Exercise description — Within the material below, transcribe exactly the lines from the one holding "38. aldehyde dehydrogenase" through the one holding "KEGG R08283; MetaNetX MNXR111838", keeping both ends and skipping the rest.

### Records to use

28. Chloral:NAD(P)+ oxidoreductase (rxn04907_c0), EC 1.2.1.5
   NAD + Chloral hydrate -> 2 H+ + NADH + Trichloroacetate  (cytosol)
   Genes: WP_006116615.1 or WP_063353568.1 or WP_089179393.1 or WP_089179402.1 or WP_089179531.1
   KEGG R07104; MetaNetX MNXR110812

29. Trichloroethanol:NAD+ oxidoreductase (rxn04908_c0), EC 1.1.1.1
   H+ + NADH + Chloral hydrate -> H2O + NAD + Trichloroethanol  (cytosol)
   Genes: WP_063353251.1 or WP_063354032.1 or WP_089179076.1
   KEGG R07105; MetaNetX MNXR110813

30. aldehyde dehydrogenase [NAD(P)+] (rxn08111_c0), EC 1.2.1.5
   H2O + NAD + Butanal -> 2 H+ + NADH + Butyrate  (cytosol)
   Genes: WP_006116615.1 or WP_063353568.1 or WP_089179393.1 or WP_089179402.1 or WP_089179531.1

31. aldehyde dehydrogenase (indole-3-acetaldehyde, NADP), mitochondrial (rxn09882_c0), EC 1.2.1.5
   H2O + NADP + Indoleacetaldehyde <-> 2 H+ + NADPH + Indoleacetate  (cytosol)
   Genes: WP_006116615.1 or WP_063353568.1 or WP_089179393.1 or WP_089179402.1 or WP_089179531.1

32. aldehyde dehydrogenase [NAD(P)+] (rxn09956_c0), EC 1.2.1.5
   H2O + NAD + Decanal <-> 2 H+ + NADH + Decanoate  (cytosol)
   Genes: WP_006116615.1 or WP_063353568.1 or WP_089179393.1 or WP_089179402.1 or WP_089179531.1
   MetaNetX MNXR120268

33. aldehyde dehydrogenase [NAD(P)+] (rxn09958_c0), EC 1.2.1.5
   H2O + NAD + Dodecanal <-> 2 H+ + NADH + ddca  (cytosol)
   Genes: WP_006116615.1 or WP_063353568.1 or WP_089179393.1 or WP_089179402.1 or WP_089179531.1
   MetaNetX MNXR120269

34. aldehyde dehydrogenase [NAD(P)+] (rxn09960_c0), EC 1.2.1.5
   H2O + NAD + tetradecanal <-> 2 H+ + NADH + Myristic acid  (cytosol)
   Genes: WP_006116615.1 or WP_063353568.1 or WP_089179393.1 or WP_089179402.1 or WP_089179531.1

35. aldehyde dehydrogenase [NAD(P)+] (rxn09972_c0), EC 1.2.1.5
   H2O + NAD + pentanal <-> 2 H+ + NADH + Valerate  (cytosol)
   Genes: WP_006116615.1 or WP_063353568.1 or WP_089179393.1 or WP_089179402.1 or WP_089179531.1

36. aldehyde dehydrogenase [NAD(P)+] (rxn09973_c0), EC 1.2.1.5
   H2O + NAD + hexanal <-> 2 H+ + NADH + Hexanoate  (cytosol)
   Genes: WP_006116615.1 or WP_063353568.1 or WP_089179393.1 or WP_089179402.1 or WP_089179531.1

37. aldehyde dehydrogenase [NAD(P)+] (rxn09974_c0), EC 1.2.1.5
   H2O + NAD + Heptanal <-> 2 H+ + NADH + HPA  (cytosol)
   Genes: WP_006116615.1 or WP_063353568.1 or WP_089179393.1 or WP_089179402.1 or WP_089179531.1

38. aldehyde dehydrogenase [NAD(P)+] (rxn09977_c0), EC 1.2.1.5
   H2O + NAD + nonanal <-> 2 H+ + NADH + Nonanoate  (cytosol)
   Genes: WP_006116615.1 or WP_063353568.1 or WP_089179393.1 or WP_089179402.1 or WP_089179531.1

39. alcophosphamide:NAD+ oxidoreductase (rxn11809_c0), EC 1.1.1.1
   H+ + NADH + Aldophosphamide <-> NAD + Alcophosphamide  (cytosol)
   Genes: WP_063353251.1 or WP_063354032.1 or WP_089179076.1
   KEGG R08281; MetaNetX MNXR111836

40. carboxyphosphamide:NAD+ oxidoreductase (rxn11810_c0), EC 1.2.1.5
   H2O + NAD + Aldophosphamide <-> 2 H+ + NADH + Carboxyphosphamide  (cytosol)
   Genes: WP_006116615.1 or WP_063353568.1 or WP_089179393.1 or WP_089179402.1 or WP_089179531.1
   KEGG R08282; MetaNetX MNXR111837

41. carboxyphosphamide:NADP+ oxidoreductase (rxn11811_c0), EC 1.2.1.5
   H2O + NADP + Aldophosphamide <-> 2 H+ + NADPH + Carboxyphosphamide  (cytosol)
   Genes: WP_006116615.1 or WP_063353568.1 or WP_089179393.1 or WP_089179402.1 or WP_089179531.1
   KEGG R08283; MetaNetX MNXR111838

42. 2-phenyl-1,3-propanediol monocarbamate:NAD+ oxidoreductase (rxn11834_c0), EC 1.1.1.1
   NAD + 2-Phenyl-1,3-propanediol monocarbamate <-> H+ + NADH + 3-Carbamoyl-2-phenylpropionaldehyde  (cytosol)
   Genes: WP_063353251.1 or WP_063354032.1 or WP_089179076.1
   KEGG R08306; MetaNetX MNXR111858

43. 3-carbamoyl-2-phenylpropionaldehyde:NAD+ oxidoreductase (rxn11835_c0), EC 1.2.1.5
   H2O + NAD + 3-Carbamoyl-2-phenylpropionaldehyde <-> 2 H+ + NADH + 3-Carbamoyl-2-phenylpropionic acid  (cytosol)
   Genes: WP_006116615.1 or WP_063353568.1 or WP_089179393.1 or WP_089179402.1 or WP_089179531.1
   KEGG R08307; MetaNetX MNXR111859

44. 4-hydroxy-5-phenyltetrahydro-1,3-oxazin-2-one:NAD+ oxidoreductase (rxn11838_c0), EC 1.1.1.1
   NAD + 4-Hydroxy-5-phenyltetrahydro-1,3-oxazin-2-one <-> H+ + NADH + 5-Phenyl-1,3-oxazinane-2,4-dione  (cytosol)
   Genes: WP_063353251.1 or WP_063354032.1 or WP_089179076.1
   KEGG R08310; MetaNetX MNXR111862

45. trans-3-Chloro-2-propene-1-ol:NAD+ oxidoreductase (rxn14054_c0), EC 1.1.1.1
   NAD + trans-3-Chloro-2-propene-1-ol <-> H+ + NADH + 3-Chloroallyl aldehyde  (cytosol)
   Genes: WP_063353251.1 or WP_063354032.1 or WP_089179076.1
   KEGG R05233; MetaNetX MNXR109409

46. cis-3-Chloro-2-propene-1-ol:NAD+ oxidoreductase (rxn14089_c0), EC 1.1.1.1
   NAD + cis-3-Chloro-2-propene-1-ol <-> H+ + NADH + cis-3-Chloroallyl aldehyde  (cytosol)
   Genes: WP_063353251.1 or WP_063354032.1 or WP_089179076.1
   KEGG R05234; MetaNetX MNXR109410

######

Completed task —
38. aldehyde dehydrogenase [NAD(P)+] (rxn09977_c0), EC 1.2.1.5
   H2O + NAD + nonanal <-> 2 H+ + NADH + Nonanoate  (cytosol)
   Genes: WP_006116615.1 or WP_063353568.1 or WP_089179393.1 or WP_089179402.1 or WP_089179531.1

39. alcophosphamide:NAD+ oxidoreductase (rxn11809_c0), EC 1.1.1.1
   H+ + NADH + Aldophosphamide <-> NAD + Alcophosphamide  (cytosol)
   Genes: WP_063353251.1 or WP_063354032.1 or WP_089179076.1
   KEGG R08281; MetaNetX MNXR111836

40. carboxyphosphamide:NAD+ oxidoreductase (rxn11810_c0), EC 1.2.1.5
   H2O + NAD + Aldophosphamide <-> 2 H+ + NADH + Carboxyphosphamide  (cytosol)
   Genes: WP_006116615.1 or WP_063353568.1 or WP_089179393.1 or WP_089179402.1 or WP_089179531.1
   KEGG R08282; MetaNetX MNXR111837

41. carboxyphosphamide:NADP+ oxidoreductase (rxn11811_c0), EC 1.2.1.5
   H2O + NADP + Aldophosphamide <-> 2 H+ + NADPH + Carboxyphosphamide  (cytosol)
   Genes: WP_006116615.1 or WP_063353568.1 or WP_089179393.1 or WP_089179402.1 or WP_089179531.1
   KEGG R08283; MetaNetX MNXR111838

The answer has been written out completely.